Als digitale Zeitschrift anerkannt: Deutsche Bibliothek Berlin - Frankfurt - München - ISSN: 2190-9873 Letzte Aktualisierung: 10.07.2025

Klartext !!!

Friseurhandwerk am Limit: Zwischen Frust, Vorurteilen und echter Verantwortung


Ein Blick hinter die Kulissen der aktuellen Debatten.

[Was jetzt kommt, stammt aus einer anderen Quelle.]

# Fatty acid degradation - Streptococcus suivaginalis
KEGG pathway ssuv00071
Organism: Streptococcus suivaginalis (Prokaryotes > Bacteria > Bacilli > Streptococcus)
Only part of this genome's gene assignments is listed here.
Class: Metabolism > Lipid metabolism

Reactions:
  3-Oxohexanoyl-CoA <=> Butanoyl-CoA + Acetyl-CoA. Acetyl-CoA + Butanoyl-CoA <=> CoA + 3-Oxohexanoyl-CoA (R01177, EC 2.3.1.9). Catalysed by acetyl-CoA C-acetyltransferase: PXH68_02480.
  Acetoacetyl-CoA <=> Acetyl-CoA. 2 Acetyl-CoA <=> CoA + Acetoacetyl-CoA (R00238, EC 2.3.1.9). Catalysed by acetyl-CoA C-acetyltransferase: PXH68_02480.
  Primary alcohol <=> Aldehyde. Primary alcohol + NAD+ <=> Aldehyde + NADH + H+ (R00623, EC 1.1.1.1). Catalysed by acetaldehyde dehydrogenase / alcohol dehydrogenase: adhE (PXH68_01255).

In der Debatte um die Zukunft des Friseurhandwerks mehren sich kritische Stimmen – laut, emotional und zunehmend anklagend. Auf Social Media entlädt sich Frust über niedrige Löhne, fehlende Wertschätzung und eine immer größer werdende Kluft zwischen Anspruch und Realität im Alltag der Salons. Im Blickpunkt stehen dabei Barber, Mindestlohn und Mitarbeitermangel. Politik, Innungen und Handwerkskammern geraten dabei in den Fokus der Kritik – oft pauschal und wenig differenziert. Doch was steckt dahinter? 

Woher kommt der Frust?

Viele Friseurinnen und Friseure erleben Tag für Tag, was Statistiken belegen: steigende Betriebskosten, Fachkräftemangel, Bürokratielasten und ein Markt, in dem Billiganbieter die Preise drücken. Gleichzeitig steigen die Erwartungen der Kunden, sowohl an Qualität als auch an Service.

Besonders problematisch: Der gesetzliche Mindestlohn schafft zwar ein Mindestmaß an Einkommen, deckt aber oft nicht die wirtschaftliche Realität kleiner Betriebe ab. Viele Saloninhaber*innen stehen vor der Frage, wie sie faire Löhne zahlen sollen, ohne ihre Existenz zu gefährden. Besonders im Friseurhandwerk, welches in der Wertschöpfungsskala der Handwerksberufe, weit abgeschlagen auf dem letzten Platz landet.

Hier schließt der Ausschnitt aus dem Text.